Together, these efforts demonstrate how behavioral biometrics contribute not only to security and authorship verification but also to AI systems that better account for human attention, interaction, and accessibility.
A defining feature of my research program is the integration of undergraduate students as active contributors. I established the Behavioral Biometrics Research and Development Group (BRAG) as the primary environment for collaborative research and mentorship:
https://sites.google.com/view/kumar7/research/research-lab
The experimental nature of this work allows students to engage in research as early as their sophomore or junior years.

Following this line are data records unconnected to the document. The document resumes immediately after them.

Organism: Homo sapiens

Complexes listed under this subunit:
DNA polymerase gamma: [this subunit], POLG2 x2 [ComplexPortal, KEGG-MEDICUS, PDB, SIGNOR, hu.MAP, hu.MAP2, hu.MAP3; PMID 16464011, 14755292, 19837034; PDB:5c51, PDB:9ggf, PDB:4ztu, PDB:4ztz, PDB:8g5j, PDB:9ggc, PDB:9gge, PDB:8udl]

Subunit: POLG
Kinetic measurements of one enzymatic reaction
Campylobacter jejuni: Transferring phosphorous-containing groups (EC 2.7), Cj1416c (Q0P8J8).
  forward direction; cofactor Mg2+; recombinant; pH 8, 25 °C; concentration(N5-Phospho-L-glutamine) 0.0001 to 0.002 M, concentration(unknown compound) 1e-07 M, kcat/Km(N5-Phospho-L-glutamine) 7900 ± 2100 M^-1 s^-1, concentration(Mg2+) 0.007 M, Km(N5-Phospho-L-glutamine) 0.00012 ± 3e-05 M, concentration(CTP) 0.005 M, kcat 0.95 ± 0.1 s^-1
  forward direction; cofactor Mg2+; recombinant; pH 8, 25 °C; concentration(unknown compound) 5e-08 M, Km(CTP) 0.00017 ± 3.5e-05 M, kcat 0.95 ± 0.1 s^-1, concentration(Mg2+) 0.0041 to 0.006 M, kcat/Km(CTP) 5600 ± 1300 M^-1 s^-1, concentration(N5-Phospho-L-glutamine) 0.002 M, concentration(CTP) 0.0001 to 0.002 M

Reaction: CTP + N5-Phospho-L-glutamine <-> Diphosphate + CDP-L-glutamine (SABIO-RK)
Reaction: 2-aminobenzoate carboxy-lyase
KEGG reaction R00990

[Equation]
Anthranilate <=> Aniline + CO2

[Compounds]
CO2 (C00011, CO2)
Anthranilate (C00108, C7H7NO2)
Aniline (C00292, C6H7N)

[Substrate-product pairs]
Anthranilate / Aniline (RC00390)

[Enzymes]
aminobenzoate decarboxylase (EC 4.1.1.24)

[Cross-references]
RHEA: 24733
Verapamil
Oncorhynchus mykiss, Comparative Toxicogenomics Database, MeSH D014700

Verapamil results in decreased activity of protein:
- ABCB1 (PMID 11408081)
Reaction: FAD + Glutaryl-CoA <-> CO2 + Crotonoyl-CoA + FADH2 (SABIO-RK)

Sus scrofa: glutaryl-CoA dehydrogenase (EC 1.3.8.6).
  Glutaryl-CoA + FAD => FADH2 + CO2 + Crotonoyl-CoA; rate law Michaelis-Menten; pH 7.5, 37 °C; concentration(FAD) 0.0001 M, concentration(Glutaryl-CoA) 1e-06 to 3.3e-05 M, Km(Glutaryl-CoA) 5.2e-06 ± 5e-07 M, kcat 14.17 ± 0.4167 s^-1
iB21_1397: Folate Metabolism
Organism: Escherichia coli BL21(DE3)
9 reactions and 10 genes.

- Glycolaldehyde + H2O + Nicotinamide adenine dinucleotide -> Glycolate + 2 H+ + Nicotinamide adenine dinucleotide - reduced in the cytosol. Glycolaldehyde dehydrogenase (EC 1.2.1.21), encoded by aldA.
- 10-Formyltetrahydrofolate + H2O -> Formate + H+ + 5,6,7,8-Tetrahydrofolate in the cytosol. Formyltetrahydrofolate deformylase (EC 3.5.1.10), encoded by purU.
- ATP + Formate + 5,6,7,8-Tetrahydrofolate -> 10-Formyltetrahydrofolate + ADP + Phosphate in the cytosol. Formate-tetrahydrofolate ligase (EC 6.3.4.3), no gene assigned.
- H2O + 5,10-Methenyltetrahydrofolate <-> 10-Formyltetrahydrofolate + H+ in the cytosol. Methenyltetrahydrofolate cyclohydrolase (EC 3.5.4.9, 1.5.1.15), encoded by folD.
- Glycine + Nicotinamide adenine dinucleotide + 5,6,7,8-Tetrahydrofolate -> CO2 + 5,10-Methylenetetrahydrofolate + Nicotinamide adenine dinucleotide - reduced + Ammonium in the cytosol. Glycine Cleavage System (EC 1.4.4.2, 1.8.1.4, 2.1.2.10), encoded by gcvH and gcvP and gcvT and lpd.
- 5,10-Methylenetetrahydrofolate + Nicotinamide adenine dinucleotide phosphate <-> 5,10-Methenyltetrahydrofolate + Nicotinamide adenine dinucleotide phosphate - reduced in the cytosol. Methylenetetrahydrofolate dehydrogenase (NADP) (EC 1.5.1.5), encoded by folD.
- H2O + 5,10-Methenyltetrahydrofolate -> 5-Formyltetrahydrofolate + H+ in the cytosol. Tetrahydrofolate aminomethyltransferase (EC 2.1.2.10), encoded by glyA.
- 5-Formyltetrahydrofolate + H+ -> H2O + 5,10-Methenyltetrahydrofolate in the cytosol. Aminomethyltransferase (EC 2.1.2.10), encoded by ygfA.
- 2 H+ + 5,10-Methylenetetrahydrofolate + Nicotinamide adenine dinucleotide - reduced -> 5-Methyltetrahydrofolate + Nicotinamide adenine dinucleotide in the cytosol. 5,10-methylenetetrahydrofolate reductase (NADH) (EC 1.5.1.20), encoded by metF.

Genes: purU, ygfA, aldA, gcvH, gcvP, gcvT, lpd, folD, metF, glyA
# HNRNPDL
Organism: Homo sapiens
Identifier: O14979
Protein name: Heterogeneous nuclear ribonucleoprotein D-like

Regulation collected from pathway and interaction resources:
1. MYC (Myc proto-oncogene protein) induces transcription of HNRNPDL [DoRothEA-A, HTRI, HTRIdb, RegNetwork, TRED, DoRothEA confidence A; PMID 12695333]
2. Binding partners, no direction known: SNRPC [HINT, HuRI, IntAct; PMID 35271311, 32296183]

Intercellular roles and location: intracellular
NetPath pathways: Epidermal growth factor receptor (EGFR)
Compound: tRNA with a 3' CCA end
KEGG compound C19085

## Properties
  Formula: C33H45N11O24P3R(C5H8O6PR)n

## Reactions
  tRNA precursor + 2 CTP + ATP <=> tRNA with a 3' CCA end + 3 Diphosphate (R09382, EC 2.7.7.72)
  tRNA with a 3' CC end + ATP <=> tRNA with a 3' CCA end + Diphosphate (R09386, EC 2.7.7.72)

## Cross-references
  PubChem: 124489757
  ChEBI: 82208
Curated chemical-gene interactions, Comparative Toxicogenomics Database
Organism: Sus scrofa

The compound results in increased expression of mRNA:
- VEGFA (PMID 15089098)

Interactions in context:
- the compound promotes the reaction [sodium arsenite results in increased expression of VEGFA mRNA] (PMID 15089098)

Compound: R 59949 (MeSH C058544)
Organism: Homo sapiens
Source: PhosphoSitePlus regulatory sites

Modified sites with a known effect (1):
- Y185 phosphorylation: TNFMMTPyVVTRYYR | domain Pkinase | process: cell cycle regulation; carcinogenesis, inhibited; apoptosis, induced; signaling pathway regulation | PMID 28068431; 35154579

Protein: MAPK9 (mitogen-activated protein kinase 9)
Protein type: EC 2.7.11.24; KINASE; Kinase, protein; Protein kinase, CMGC; Protein kinase, Ser/Thr (non-receptor)
UniProt: P45984
Urethane (part 2 of 2)
Homo sapiens, Comparative Toxicogenomics Database, MeSH D014520

Urethane results in increased expression of mRNA:
- A4GALT, AACS, AAK1, AAMDC, ABCB1, ABCB9, ABCC5, ABCD1, ABHD15, ABHD17B, ABHD4, ABHD5, ABHD8, ABI1, ABLIM3, ABTB1, ABTB2, ACAP2, ACBD7, ACER2, ACER3, ACLY, ACSBG1, ACSL3, ACTC1, ACVR1, ACVR1B, ACVR1C, ACVR2A, ADAM22, ADAMTS17, ADAMTS4, ADAT3, COQ8A, ADIPOR1, ADIPOR2, ADM, ADPRM, AFF4, AGAP1, AGO1, AGO3, AHCYL2, AHDC1, AHNAK, AHNAK2, AHSA1, AKAP8L, AKT1S1, ALAS1, ALKBH5, AMFR, AMIGO3, AMMECR1L, AMPD3, ANKRD10, ANKRD11, ANKRD12, ANKRD13A, ANKRD13C, ANKRD33B, ANKRD34A, ANKRD42, ANKRD50, ANKRD54, ANKS1B, ANO10, ANOS1, ANTXR2, AOC2, AP1AR, AP2B1, AP4B1, APAF1, APBB1, APC, APLP2, APP, AQP3, ARAP2, ARB2A, ARC, ARF6, ARHGAP17, ARHGAP21, ARHGAP32, ARHGAP39, ARHGAP42, ARHGAP5, ARHGEF11, ARHGEF18, ARHGEF2, ARID3B, ARID4B, ARK2N, ARL15, ARL4C, ARL4D, ARL6IP1, ARL6IP6, ARL8B, ARMC7, ARMCX5-GPRASP2, ARMH4, ARRDC2, ARRDC3, ARRDC4, ASB8, ASF1B, ASMT, ASMTL, ASNS, ATAD1, ATF3, ATF4, ATG14, ATG2A, ATG2B, ATG4A, ATG4B, ATG9A, ATOSA, ATOSB, ATP10D, ATP11A, ATP11B, ATP1A3, ATP1B2, ATP1B3, ATP2A1, ATP5MGL, MT-ATP6, ATP6V0A1, ATP6V0B, ATP6V0C, ATP6V0D1, ATP6V0D2, ATP6V1D, ATP6V1G2, ATP6V1H, ATXN1, ATXN2, ATXN2L, AVPI1, AZIN2, B3GNT2, B4GALT4, BACH1, BAG3, BAGE2 (PMID 28818685)
- BAHD1, BAIAP2, BAIAP3, BAK1, BAMBI, BAZ2A, BBC3, BBS12, BBX, BCAR1, BCAR3, BCAS3, BCL2L11, BCL6, BCL7B, BCL9, BCLAF3, BCORL1, BHMT, BIK, BLOC1S3, BMAL1, BMP6, BMP8A, BMP8B, BMPR2, BPGM, BRAP, BRAT1, BRD10, BRD4, BRF2, BRMS1L, BROX, BRWD3, BSG, BTBD3, BTBD9, BTG1, BTN2A1, BUD31, C11orf96, C12orf57, PRMT2IP, C15orf62, C16orf46, C17orf58, C1orf56, C1QL4, C21orf91, C2CD2L, TSLIG2, C2orf81, C3orf38, C3orf52, C5AR1, C5orf34, C6orf62, C9orf72, C9orf78, CA12, CACFD1, CACHD1, CACNB1, CACTIN, CACUL1, CALCOCO2, CALM1, CALR, CAMLG, CAMSAP3, CANT1, CAPN10, CAPN5, CAPRIN2, CARD19, CARHSP1, CARMIL3, CASP9, CASTOR2, CAVIN1, CBARP, CBFA2T2, CBFB, CBL, CBLB, CBX4, CCDC112, CCDC120, CCDC126, CCDC127, CCDC134, CCDC17, CCDC174, CCDC186, CCDC28A, CCDC32, CCDC77, CCDC9, CCDC92, CCN2, CCND3, CCNDBP1, CCNE2, CCNG2, CCNT1, CCNYL1, CCPG1, CCSAP, CCSER2, CD274, CD55, CD68, CDADC1, CDC14A, CDC25B, CDC25C, CDC34, CDC42BPA, CDC42BPB, CDC42EP2, CDC42EP3, CDC42EP4, CDCA2, CDCA5, CDCA8, CDHR5, CDIPT, CDK12, CDK13, CDK17, CDK2AP2, CDK7, CDK8, CDKN1A, CDKN2B, CDKN2D, CDON, CDR2L, CDYL, CDYL2, CEACAM20, CEBPB, CEMIP2, CENPE, CENPF, CEP104, CEP128, CEP164, CEP44 (PMID 28818685)
- CEP57L1, CEP70, CEP76, CEP85, CEP85L, CEP97, CERS6, CFAP20, CGNL1, CHAC1, CHCHD7, CHD2, CHEK2, CHGB, CHIC2, CHKA, CHMP4C, CHORDC1, CHP1, CHPF, CHRFAM7A, CHRNA7, CHST12, CHST3, CHST7, CILP2, CIMAP3, CIRSR, CITED2, CKAP2L, CKS2, CLASRP, CLCN3, CLDN4, CLDND1, CLEC16A, CLIP2, CLPTM1, CLSTN1, CMTM6, CNEP1R1, CNKSR1, CNNM2, CNNM4, CNOT3, CNOT4, CNST, COL6A1, COL6A2, COMP, COTL1, CPEB2, CPEB3, CPEB4, CPSF6, CREBBP, CREBRF, CRIM1, CRIPT, CRISPLD2, CRLF3, CRTC2, CRY1, CRYBG3, CSGALNACT2, CSNK1A1, CSNK1A1L, CSNK1D, CSNK1E, CSNK1G1, CSNK1G3, CSNK2A2, CSRNP1, CSRP2, CTDSP2, CTH, CTR9, CTSB, CTSL, CTTNBP2NL, CYB561D1, CYLD, CYP1B1, CYP2J2, CYP7B1, MT-CYB, CYTH2, CYTH3, DAAM1, DAGLB, DAPK3, DCAF12, DCBLD1, DCP2, DCUN1D1, DCUN1D3, DDIT3, DDIT4, DEDD2, DEGS1, DENND2C, DEPP1, DESI2, DGKQ, DHRS2, DHX38, DIAPH3, DIPK2A, DISP1, DISP3, DLG2, DLGAP4, DLL4, DLX1, DLX2, DMPK, DMTF1, DMWD, DNAAF3, DNAH3, DNAJA1, DNAJB1, DNAJB2, DNAJB4, DNAJB6, DNAJB9, DNAJC1, DNAJC24, DNAJC3, DNAJC6, DNMBP, DOP1B, DPEP2, DPF1, DPF2, DPH3P1, DPY19L2, DPYSL3, DR1, DRP2, DSEL, DSP, DSTYK, DUSP1, DUSP10, DUSP14, DUSP15, DUSP18, DUSP5, DUSP6 (PMID 28818685)
Acarbose biosynthesis, sedoheptulopyranose-7P => acarbose (module M00814):
Step 1: alpha-D-Sedoheptulopyranose 7-phosphate <=> 2-epi-5-epi-Valiolone. Reaction R10937: alpha-D-Sedoheptulopyranose 7-phosphate <=> 2-epi-5-epi-Valiolone + Orthophosphate [EC 4.2.3.152]. Catalysed by 2-epi-5-epi-valiolone synthase (acbC, salQ, K19969).
Step 2: 2-epi-5-epi-Valiolone <=> 2-epi-5-epi-Valiolone 7-phosphate. Reaction R11185: ATP + 2-epi-5-epi-Valiolone <=> ADP + 2-epi-5-epi-Valiolone 7-phosphate [EC 2.7.1.188]. Catalysed by 2-epi-5-epi-valiolone 7-kinase (acbM, K19979).
Step 3: Reaction R11081: 2-epi-5-epi-Valiolone 7-phosphate <=> 5-epi-Valiolone 7-phosphate [EC 5.1.3.35]. Catalysed by 2-epi-5-epi-valiolone 7-phosphate 2-epimerase (acbO, K19974).
Step 4: 5-epi-Valiolone 7-phosphate <=> 5-epi-Valiolol 7-phosphate. Reaction R11243: 5-epi-Valiolone 7-phosphate + NADH + H+ <=> 5-epi-Valiolol 7-phosphate + NAD+ [EC 1.1.1.-]. Catalysed by 2-epi-valiolone-7-phosphate 1-reductase (acbL, K20424).
Step 5: Reaction R11244: 5-epi-Valiolol 7-phosphate <=> 1-epi-Valienol 7-phosphate. Catalysed by cyclitol oxidoreductase (acbN, K20425).
Step 6: Reaction R11245: 1-epi-Valienol 7-phosphate <=> 1,7-Diphospho-1-epi-valienol. Catalysed by 1-epi-valienol-7-phosphate kinase (acbU, K20426).
Step 7: 1,7-Diphospho-1-epi-valienol <=> NDP-1-epi-valienol 7-phosphate. Reaction R11246: 1,7-Diphospho-1-epi-valienol + Nucleoside triphosphate <=> NDP-1-epi-valienol 7-phosphate + Diphosphate [EC 2.7.7.91]. Catalysed by valienol-1-phosphate guanylyltransferase (acbR, vldB, K20427).
Step 8: dTDP-4-amino-4,6-dideoxy-D-glucose + NDP-1-epi-valienol 7-phosphate <=> dTDP-acarviose-7-phosphate. Reaction R11247: NDP-1-epi-valienol 7-phosphate + dTDP-4-amino-4,6-dideoxy-D-glucose <=> dTDP-acarviose-7-phosphate [EC 2.4.-.-]. Catalysed by glycosyltransferase AcbS (acbS, K20430).
Step 9: Reaction R11248: dTDP-acarviose-7-phosphate <=> Acarbose 7IV-phosphate.
Step 10: Reaction R11305: Acarbose 7IV-phosphate <=> Acarbose.

Undecylprodigiosin biosynthesis, L-proline => undecylprodigiosin (module M00838):
Step 1: L-Proline <=> L-Prolyl-[pcp]. Reaction R06746: L-Proline + Peptidyl-carrier protein + ATP <=> L-Prolyl-[pcp] + AMP + Diphosphate [EC 6.2.1.53]. Catalysed by L-proline---[L-prolyl-carrier protein] ligase (pigI, redM, K21780); peptidyl carrier protein (pigG, redO, K21781).
Step 2: L-Prolyl-[pcp] <=> Pyrrole-2-carbonyl-[pcp]. Reaction R06747: L-Prolyl-[pcp] + 2 Electron-transferring flavoprotein <=> Pyrrole-2-carbonyl-[pcp] + 2 Reduced electron-transferring flavoprotein [EC 1.3.8.14]. Catalysed by L-prolyl-PCP dehydrogenase (pigA, redW, K21782).
Step 3: Pyrrole-2-carbonyl-[pcp] <=> Pyrrolyl-2-carboxyl-S-[acyl-carrier protein]. Reaction R11665: Pyrrole-2-carbonyl-[pcp] + Acyl-carrier protein <=> Pyrrolyl-2-carboxyl-S-[acyl-carrier protein] + Peptidyl-carrier protein [EC 2.3.1.-]. Catalysed by beta-ketoacyl ACP synthase (pigJ, redX, K21783).
Step 4: Pyrrolyl-2-carboxyl-S-[acyl-carrier protein] <=> 4-Hydroxy-2,2'-bipyrrole-5-methanol. Reaction R11667: Pyrrolyl-2-carboxyl-S-[acyl-carrier protein] + Malonyl-CoA + L-Serine <=> 4-Hydroxy-2,2'-bipyrrole-5-methanol + CoA + Acyl-carrier protein + 2 CO2 + H2O. Catalysed by 4-hydroxy-2,2'-bipyrrole-5-methanol synthase (pigH, redN, K21784).
Step 5: 4-Hydroxy-2,2'-bipyrrole-5-methanol <=> 4-Hydroxy-2,2'-bipyrrole-5-carbaldehyde. Reaction R11668: 4-Hydroxy-2,2'-bipyrrole-5-methanol + NADP+ <=> 4-Hydroxy-2,2'-bipyrrole-5-carbaldehyde + NADPH + H+. Catalysed by 4-hydroxy-2,2'-bipyrrole-5-methanol dehydrogenase (pigM, redV, K21785). Alternatively: Reaction R11669: 4-Hydroxy-2,2'-bipyrrole-5-methanol + NAD+ <=> 4-Hydroxy-2,2'-bipyrrole-5-carbaldehyde + NADH + H+. Catalysed by 4-hydroxy-2,2'-bipyrrole-5-methanol dehydrogenase (pigM, redV, K21785).
Step 6: 4-Hydroxy-2,2'-bipyrrole-5-carbaldehyde <=> 4-Methoxy-2,2'-bipyrrole-5-carbaldehyde. Reaction R11670: 4-Hydroxy-2,2'-bipyrrole-5-carbaldehyde + S-Adenosyl-L-methionine <=> 4-Methoxy-2,2'-bipyrrole-5-carbaldehyde + S-Adenosyl-L-homocysteine [EC 2.1.1.-]. Catalysed by 4-hydroxy-2,2'-bipyrrole-5-carbaldehyde O-methyltransferase (pigF, K21786); 4-hydroxy-2,2'-bipyrrole-5-carbaldehyde O-methyltransferase (redI, K27675).
Step 7: New starting compound: Dodecanoyl-[acyl-carrier protein] <=> Dodecanoic acid. Reaction R04014: Dodecanoyl-[acyl-carrier protein] + H2O <=> Acyl-carrier protein + Dodecanoic acid [EC 3.1.2.14, 3.1.2.21]. Catalysed by medium-chain acyl-[acyl-carrier-protein] hydrolase (MCH, K01071); fatty acyl-ACP thioesterase B (FATB, K10781); thioesterase (redJ, K21791).
Step 8: Dodecanoic acid <=> 4-Keto-2-undecylpyrroline. Reaction R11664: Dodecanoic acid + Malonyl-CoA + Glycine <=> 4-Keto-2-undecylpyrroline + 2 H2O + 2 CO2 + CoA. Catalysed by polyketide synthase (redL, K21792).
Step 9: 4-Keto-2-undecylpyrroline <=> 2-Undecylpyrrole. Reaction R11663: 4-Keto-2-undecylpyrroline + NADPH + H+ <=> 2-Undecylpyrrole + NADP+ + H2O. Catalysed by oxidoreductase (redK, K21793). Alternatively: Reaction R11666: 4-Keto-2-undecylpyrroline + NADH + H+ <=> 2-Undecylpyrrole + NAD+ + H2O. Catalysed by oxidoreductase (redK, K21793).
Step 10: 4-Methoxy-2,2'-bipyrrole-5-carbaldehyde + 2-Undecylpyrrole <=> Undecylprodigiosin. Reaction R11673: 4-Methoxy-2,2'-bipyrrole-5-carbaldehyde + 2-Undecylpyrrole + ATP <=> Undecylprodigiosin + ADP + Orthophosphate. Catalysed by prodigiosin/undecylprodigiosin synthetase (pigC, redH, K21787).
Pathway figure: Integrated model of oxidative-stress-mediated Beta-cell dysfunction in type 1 diabetes and mechanisms of polyphenol-mediated protection
Paper: Polyphenol-Mediated Modulation of Oxidative Stress Pathways in Type 1 Diabetes: A Systematic Review. Alan Ho, et al. Antioxidants (Basel). 2026 Jun;15(6). PMC13295557, F1

Caption: Integrated model of oxidative-stress-mediated β-cell dysfunction in type 1 diabetes and mechanisms of polyphenol-mediated protection. Autoimmune β-cell destruction, proinflammatory cytokines, chronic hyperglycemia, and mitochondrial reactive oxygen species (ROS) overproduction converge to drive chronic oxidative stress. This promotes lipid peroxidation, protein oxidation, DNA damage, NF-κB activation, and mitochondrial dysfunction, leading to impaired insulin secretion, β-cell apoptosis, loss of glucose homeostasis, and microvascular complications. Polyphenols (such as resveratrol, quercetin, curcumin, and epigallocatechin gallate) counter these processes via ROS scavenging, activation of the Nrf2/Keap1 pathway, inhibition of NF-κB signaling, mitochondrial protection, and improved insulin signaling, collectively preserving β-cell function and metabolic homeostasis. Created in BioRender. Mittal, R. (2026) https://BioRender.com/uov2sb8 (accessed on 1 May 2026). Abbreviations: AGE, advanced glycation end product; ATP, adenosine triphosphate; CAT, catalase; EGCG, epigallocatechin gallate; GLUT4, glucose transporter type 4; GSH, reduced glutathione; HO-1, heme oxygenase-1; IL-1β, interleukin-1 beta; IκB, inhibitor of nuclear factor kappa B; Keap1, Kelch-like ECH-associated protein 1; NF-κB, nuclear factor kappa B; NQO1, NAD(P)H quinone dehydrogenase 1; Nrf2, nuclear factor erythroid 2-related factor 2; RAGE, receptor for advanced glycation end products; ROS, reactive oxygen species; SOD, superoxide dismutase; T1D, type 1 diabetes; TNF-α, tumor necrosis factor alpha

Over the past six years, more than thirty students have secured competitive summer funding through projects developed in my group. I work closely with students to design proposals and guide them through the full research lifecycle, including literature review, problem formulation, experimental design, data collection, machine learning implementation, and dissemination.
Projects in authentication, AI integrity, and human-centered AI naturally decompose into interconnected components, allowing students to contribute meaningfully while developing independence. Course projects frequently evolve into publishable research (ICMLA 2025). BRAG members have co-authored publications, received competitive funding and national recognition, including ACM SRC awards and CRA Outstanding Undergraduate Researcher Honorable Mention, and have gone on to graduate study or research careers. Mentorship is, therefore, a central mechanism through which innovation occurs in my program.
Taken together, my research uses human behavioral signals to improve security, authorship verification, and human–AI interaction. Across these areas, behavior serves as measurable evidence of identity and intent rather than relying solely on static credentials or textual content. Moving forward, I will continue developing behavioral methods that make intelligent systems more reliable, usable, and accessible while supporting sustained undergraduate participation in research.